Tattoo, Regie: robert Schwentke :: (Start 4.4.)

Schimanskis Duisburg war bislang die bestechendste, stimmungsvollste Kulisse deutscher Kriminalfilme. Nun hat endlich mal jemand die vielfaltige und bizarre Atmosphäre von Berlin kongenial in Szene gesetzt. Dort folgt Robert Schwentke, der mehrere Drehbücher für den „Tatort“ verfasst hatte und einmal für den Grimme-Preis nominiert war, zwar deutlich den Spuren von David Finchers „Sieben“ und Joel Schumachers „Acht Millimeter“. Aber sein Regiedebüt ist als Abklatsch ausgezeichnet gelungen und vor allem ein versiertes Genrewerk, das fast alle amerikanischen Psycho-Thriller der letzten Zeit übertrifft.

Marc Schrader, dargestellt von August Diehl aus dem Hackerfilm „23“, hat gerade erst die Polizeischule beendet. Zunächst untersucht er mit Hauptkommissar Minks (Christian Redl) nur den Tod einer jungen Frau, deren Leiche fast vollständig verkohlt ist. Der Pathologe Scheck (Gustav-Peter Wöhler), ein typisch sarkastisches Exemplar seiner Zunft, entdeckt in ihrem Mund dann einen abgebissenen Finger. Der gehört zu Günzel (Joe Bausch), der bereits wegen Körperverletzung und Vergewaltigung gesessen hat. Marc und Minks fahren zu seinem Haus, finden im Garten ein Massengrab und im Keller ein Folterarsenal – sowie ein Stück konservierte Haut mit einer kunstfertigen Tätowierung. Bei der Fahndung nach dem offensichtlichen Serienmörder tauchen immer weitere Tote auf. Das Motiv können sich die zwei Polizisten nicht erklären. Nachdem Günzel sich aber mit Marcs Pistole erschossen hat, wird der Fall als Tat eines Psychopathen abgeschlossen. Tage später trifft Marc einen Junkie, der sich für Bares seine Tattoos mitsamt Haut abziehen lässt – und vermutet einen weitaus bestialischeren Handel.

Der Plot um das Geschäft mit Tätowierungen als Kunstobjekte entwickelt sich mit geradezu stoischer Beiläufigkeit zu einem geschickten Geflecht und ermöglicht Schwentke etliche Aspekte über Abgründe, Trends, Obsessionen, mythische japanische Traditionen und Spekulationen zu Vermissten. Tattoos sind schick, zahllose junge Menschen tragen inzwischen welche, jeder von ihnen ist also ein potenzielles Opfer.

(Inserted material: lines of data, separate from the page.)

Organism: Bifidobacterium cebidarum. Proteins placed by automatic annotation (unreviewed entries).

Sub-pathway: IMP from 5-formamido-1-(5-phospho-D-ribosyl)imidazole-4-carboxamide
Step 1 of 1: IMP cyclohydrolase (EC 3.5.4.10); phosphoribosylaminoimidazolecarboxamide formyltransferase (EC 2.1.2.3). Genes: purH (F7D08_1014, A0A6I1G9D5)
  IMP + H2O = 5-formamido-1-(5-phospho-D-ribosyl)imidazole-4-carboxamide [RHEA:18445]
  (6R)-10-formyltetrahydrofolate + 5-amino-1-(5-phospho-beta-D-ribosyl)imidazole-4-carboxamide = 5-formamido-1-(5-phospho-D-ribosyl)imidazole-4-carboxamide + (6S)-5,6,7,8-tetrahydrofolate [RHEA:22192]

Sub-pathway: N(1)-(5-phospho-D-ribosyl)glycinamide from 5-phospho-alpha-D-ribose 1-diphosphate
Step 1 of 2: amidophosphoribosyltransferase (EC 2.4.2.14). Genes: purF (F7D08_1445, A0A6I1GB74)
  5-phospho-beta-D-ribosylamine + L-glutamate + diphosphate = 5-phospho-alpha-D-ribose 1-diphosphate + L-glutamine + H2O [RHEA:14905]
Step 2 of 2: phosphoribosylamine--glycine ligase (EC 6.3.4.13). Genes: purD (F7D08_1447, A0A6I1G889)
  5-phospho-beta-D-ribosylamine + glycine + ATP = N(1)-(5-phospho-beta-D-ribosyl)glycinamide + ADP + phosphate + H(+) [RHEA:17453]

Sub-pathway: N(2)-formyl-N(1)-(5-phospho-D-ribosyl)glycinamide from N(1)-(5-phospho-D-ribosyl)glycinamide (formate route)
Step 1 of 1: phosphoribosylglycinamide formyltransferase 2 (EC 6.3.1.21). Genes: purT (F7D08_1437, A0A6I1G879)
  N(1)-(5-phospho-beta-D-ribosyl)glycinamide + formate + ATP = N(2)-formyl-N(1)-(5-phospho-beta-D-ribosyl)glycinamide + ADP + phosphate + H(+) [RHEA:24829]

Sub-pathway: 5-amino-1-(5-phospho-D-ribosyl)imidazole from N(2)-formyl-N(1)-(5-phospho-D-ribosyl)glycinamide
Step 2 of 2: phosphoribosylformylglycinamidine cyclo-ligase (EC 6.3.3.1). Genes: purM (F7D08_1446, A0A6I1G8E0)
  2-formamido-N(1)-(5-O-phospho-beta-D-ribosyl)acetamidine + ATP = 5-amino-1-(5-phospho-beta-D-ribosyl)imidazole + ADP + phosphate + H(+) [RHEA:23032]

Sub-pathway: 5-amino-1-(5-phospho-D-ribosyl)imidazole-4-carboxylate from 5-amino-1-(5-phospho-D-ribosyl)imidazole (N5-CAIR route)
Step 1 of 2: 5-(carboxyamino)imidazole ribonucleotide synthase (EC 6.3.4.18). Genes: purK (F7D08_1454, A0A6I1GN20)
  5-amino-1-(5-phospho-beta-D-ribosyl)imidazole + hydrogencarbonate + ATP = 5-carboxyamino-1-(5-phospho-D-ribosyl)imidazole + ADP + phosphate + 2 H(+) [RHEA:19317]
Step 2 of 2: 5-(carboxyamino)imidazole ribonucleotide mutase (EC 5.4.99.18). Genes: purE (F7D08_1455, A0A6I1GB86)
  5-carboxyamino-1-(5-phospho-D-ribosyl)imidazole + H(+) = 5-amino-1-(5-phospho-D-ribosyl)imidazole-4-carboxylate [RHEA:13193]

Sub-pathway: 5-amino-1-(5-phospho-D-ribosyl)imidazole-4-carboxamide from 5-amino-1-(5-phospho-D-ribosyl)imidazole-4-carboxylate
Step 1 of 2: phosphoribosylaminoimidazolesuccinocarboxamide synthase (EC 6.3.2.6). Genes: purC (F7D08_1438, A0A6I1G8K9)
  5-amino-1-(5-phospho-D-ribosyl)imidazole-4-carboxylate + L-aspartate + ATP = (2S)-2-[5-amino-1-(5-phospho-beta-D-ribosyl)imidazole-4-carboxamido]succinate + ADP + phosphate + 2 H(+) [RHEA:22628]

Pathway: IMP biosynthesis via de novo pathway (purine metabolism) in Bifidobacterium cebidarum.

So führt die Story durch Technoclubs, zu einem elitären, perfiden Sammler und Anwalt (Johan Leysen) bis zur Galeristin Maya – eine verführerische Schöne, die Nadeshda Brennicke mit eisiger Eleganz und Erotik verkörpert.

Bei aller Stilisierung hat Schwentke die Charaktere dennoch glaubhaft angelegt. Vor allem Redl agiert bemerkenswert minimalistisch mit tonlosem Grimm als erstarrter Bulle, den seine Kollegen „Killer“ nennen, weil er nach dem Unfalltod seiner Ehefrau den geflüchteten Fahrer aufgespürt und erledigt haben soll.

Neben dem stimmigen Schnitt wird die Spannung aber auch getragen vom sorgfältig arrangierten Set-Design. In monochromen Farben aus Betongrau, Grün und Blau ist die Atmosphäre gehalten, Regen und tiefe Schatten werden nur gebrochen von hartem, kaltem Licht. Das ungemein detailierte Dekor ist ein kunstvolles Gemenge aus Möbeln und Klamotten zwischen den 50er, 60er und 70er Jahren. Und die Graffiti an den Häuserwänden Berlins wirken wie die Tattoos der Stadt.

Schwentke hält stilsicher die Balance der Thriller-Regeln. Nur beim Finale gerät er aus dem Tritt und stolpert hastig in ein offenes Ende.